Saved entries

Path2Models BMID000000142390: Aminobenzoate degradation
Organism: Escherichia coli str. K-12 substr. MDS42
6 reactions and 9 genes.
The model assigns no subsystems; reactions are grouped by the KEGG pathway of their KEGG reaction. Arrows are two-way because the pipeline did not curate directions.

1. (S)-3-Hydroxybutanoyl-CoA hydro-lyase (MNXR1863_i), EC 4.2.1.-, 4.2.1.116, 4.2.1.17, 4.2.1.55
   H2O + crotonoyl-CoA(4-) <=> (S)-3-hydroxybutanoyl-CoA(4-)  (intracellular)
   Genes: ECMDS42_1912 or ECMDS42_3284
   KEGG R03026

2. 4-Nitrophenyl phosphate phosphohydrolase (MNXR6332_i), EC 3.1.3.1, 3.1.3.2, 3.1.3.41
   H2O + 4-nitrophenyl phosphate <=> H(+) + 4-nitrophenolate + phosphate  (intracellular)
   Genes: ECMDS42_0283 or ECMDS42_0832 or ECMDS42_3493
   KEGG R03024

3. Anthranilate,NADH:oxygen oxidoreductase (1,2-hydroxylating, deaminating, decarboxylating) (MNXR6101_i), EC 1.14.12.1
   3 H(+) + NADH(2-) + anthranilate + dioxygen <=> CO(2) + NH4(+) + catechol + NAD(+)  (intracellular)
   Genes: ECMDS42_2084
   KEGG R00823

4. Anthranilate,NADPH:oxygen oxidoreductase (1,2-hydroxylating, deaminating, decarboxylating) (MNXR5836_i), EC 1.14.12.1
   3 H(+) + anthranilate + dioxygen + NADPH <=> CO(2) + NH4(+) + catechol + NADP(+)  (intracellular)
   Genes: ECMDS42_2084
   KEGG R00825

5. Benzoyl phosphate phosphohydrolase (MNXR59251_i), EC 3.6.1.7
   H2O + Benzoyl phosphate <=> 2 H(+) + benzoate + phosphate  (intracellular)
   Genes: ECMDS42_0820
   KEGG R01421

6. 3-hydroxy-5-oxohexanoyl-CoA:acetate CoA-transferase (MNXR60527_i), EC 2.8.3.-, 2.8.3.8
   acetate + 3-hydroxy-5- oxohexanoyl-CoA <=> acetyl-CoA(4-) + 3-hydroxy-5-oxohexanoate  (intracellular)
   Genes: ECMDS42_1789 or ECMDS42_1790
   KEGG R07832

Genes: ECMDS42_1912, ECMDS42_3284, ECMDS42_0283, ECMDS42_0832, ECMDS42_3493, ECMDS42_2084, ECMDS42_0820, ECMDS42_1789, ECMDS42_1790
Pathway: Nitrogen metabolism - Streptococcus parasanguinis FW213
KEGG pathway scf00910
Organism: Streptococcus parasanguinis FW213 (Prokaryotes > Bacteria > Bacilli > Streptococcus)
Class: Metabolism > Energy metabolism

Reactions
- Carbamoyl phosphate => Carbamate. ATP + Carbamate <=> ADP + Carbamoyl phosphate (R01395, EC 2.7.2.2). Catalysed by carbamate kinase: arcC (Spaf_0715).
- Ammonia => L-Glutamine. ATP + L-Glutamate + Ammonia <=> ADP + Orthophosphate + L-Glutamine (R00253, EC 6.3.1.2). Catalysed by glutamine synthetase: glnA (Spaf_1891).
- L-Glutamate <=> Ammonia. L-Glutamate + NADP+ + H2O <=> 2-Oxoglutarate + Ammonia + NADPH + H+ (R00248, EC 1.4.1.4). Catalysed by glutamate dehydrogenase (NADP+): gdhA (Spaf_1801).
- CO2 => HCO3-. HCO3- + H+ <=> CO2 + H2O (R10092, EC 4.2.1.1). Catalysed by carbonic anhydrase: cah (Spaf_1944).
ALCD19: Alcohol dehydrogenase (glycerol) | D-Glyceraldehyde + H+ + Nicotinamide adenine dinucleotide - reduced <=> Glycerol + Nicotinamide adenine dinucleotide | cytosol | 1.1.1.21, 1.1.1.72 | PNJCJDOM_01103 or PNJCJDOM_01888 or PNJCJDOM_02243 or PNJCJDOM_04539 | -
GLYK: Glycerol kinase | ATP + Glycerol => ADP + Glycerol 3-phosphate + H+ | cytosol | 2.7.1.30 | PNJCJDOM_01414 | -
G3PT: Glycerol-3-phosphatase | Glycerol 3-phosphate + H2O => Glycerol + Phosphate | cytosol | 3.1.3.2, 3.1.3.21 | PNJCJDOM_02277 or PNJCJDOM_04396 | -
ALDD19xr: Aldehyde dehydrogenase (phenylacetaldehyde, NAD) | H2O + Nicotinamide adenine dinucleotide + Phenylacetaldehyde <=> 2 H+ + Nicotinamide adenine dinucleotide - reduced + Phenylacetic acid | cytosol | 1.2.1.39, 1.2.1.5 | PNJCJDOM_01081 | -
ALDD3y: Aldehyde dehydrogenase (propanal, NADP) | H2O + Nicotinamide adenine dinucleotide phosphate + Propanal => 2 H+ + Nicotinamide adenine dinucleotide phosphate - reduced + Propionate (n-C3:0) | cytosol | - | PNJCJDOM_04582 | -
ACCOAL: Acetate-CoA ligase (ADP-forming) | ATP + Coenzyme A + Propionate (n-C3:0) => ADP + Phosphate + Propanoyl-CoA | cytosol | 6.2.1.13 | PNJCJDOM_01465 | -
MCITS: 2-methylcitrate synthase | H2O + Oxaloacetate + Propanoyl-CoA => 2-Methylcitrate + Coenzyme A + H+ | cytosol | 2.3.3.5 | PNJCJDOM_01028 | -
MCITD: 2-methylcitrate dehydratase | 2-Methylcitrate => Cis-2-Methylaconitate + H2O | cytosol | 4.2.1.79 | - | -
MICITDr: 2-methylisocitrate dehydratase | Cis-2-Methylaconitate + H2O <=> Methylisocitrate | cytosol | 4.2.1.99 | - | -
MCITL2: Methylisocitrate lyase | Methylisocitrate <=> Pyruvate + Succinate | cytosol | 4.1.3.30 | PNJCJDOM_01026 or PNJCJDOM_01605 | -
DDPGALA: 2-dehydro-3-deoxy-6-phosphogalactonate aldolase | 2-Dehydro-3-deoxy-D-galactonate 6-phosphate <=> Glyceraldehyde 3-phosphate + Pyruvate | cytosol | 4.1.2.21, 4.1.2.55 | - | -
TGBPA: Tagatose-bisphosphate aldolase | D-Tagatose 1,6-biphosphate <=> Dihydroxyacetone phosphate + Glyceraldehyde 3-phosphate | cytosol | 4.1.2.40 | PNJCJDOM_05134 | -
ALKP: Alkaline phosphatase | Dihydroxyacetone phosphate + H2O => Dihydroxyacetone + Phosphate | cytosol | 3.1.3.1, 3.1.3.2 | PNJCJDOM_02268 or PNJCJDOM_03735 or PNJCJDOM_03930 | -
DHAPT: Dihydroxyacetone phosphotransferase | Dihydroxyacetone + Phosphoenolpyruvate => Dihydroxyacetone phosphate + Pyruvate | cytosol | 2.7.1.121 | PNJCJDOM_01357 or (PNJCJDOM_01355 and PNJCJDOM_04110) | -
FCLPA: L-fuculose 1-phosphate aldolase | L-Fuculose 1-phosphate <=> Dihydroxyacetone phosphate + L-Lactaldehyde | cytosol | 4.1.2.17 | PNJCJDOM_00119 or PNJCJDOM_02412 | -
RMPA: Rhamnulose-1-phosphate aldolase | L-Rhamnulose 1-phosphate <=> Dihydroxyacetone phosphate + L-Lactaldehyde | cytosol | 4.1.2.19 | - | -
LCADi: Lactaldehyde dehydrogenase | H2O + L-Lactaldehyde + Nicotinamide adenine dinucleotide => 2 H+ + L-Lactate + Nicotinamide adenine dinucleotide - reduced | cytosol | 1.2.1.22 | PNJCJDOM_00632 or PNJCJDOM_01081 or PNJCJDOM_02561 | -
LCARS: Lacaldehyde reductase (S-propane-1,2-diol forming) | H+ + L-Lactaldehyde + Nicotinamide adenine dinucleotide - reduced <=> (S)-Propane-1,2-diol + Nicotinamide adenine dinucleotide | cytosol | 1.1.1.77 | PNJCJDOM_03984 | -
PPCSCT: Propanoyl-CoA: succinate CoA-transferase | Propanoyl-CoA + Succinate => Propionate (n-C3:0) + Succinyl-CoA | cytosol | 2.8.3.1 | PNJCJDOM_00817 | -
PPAKr: Propionate kinase | ADP + Propanoyl phosphate <=> ATP + Propionate (n-C3:0) | cytosol | 2.7.2.15 | PNJCJDOM_04823 | -
MMM2: Methylmalonyl-CoA mutase | Succinyl-CoA => (R)-Methylmalonyl-CoA | cytosol | 5.4.99.2 | - | -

◆ EXERCISE AIM ◆
The response must hold only the lines above from the line with "3 H(+) + anthranilate" through the line with "KEGG R01421", each copied exactly, both ends kept.

◆ SOLUTION TO THIS PROBLEM ◆
   3 H(+) + anthranilate + dioxygen + NADPH <=> CO(2) + NH4(+) + catechol + NADP(+)  (intracellular)
   Genes: ECMDS42_2084
   KEGG R00825

5. Benzoyl phosphate phosphohydrolase (MNXR59251_i), EC 3.6.1.7
   H2O + Benzoyl phosphate <=> 2 H(+) + benzoate + phosphate  (intracellular)
   Genes: ECMDS42_0820
   KEGG R01421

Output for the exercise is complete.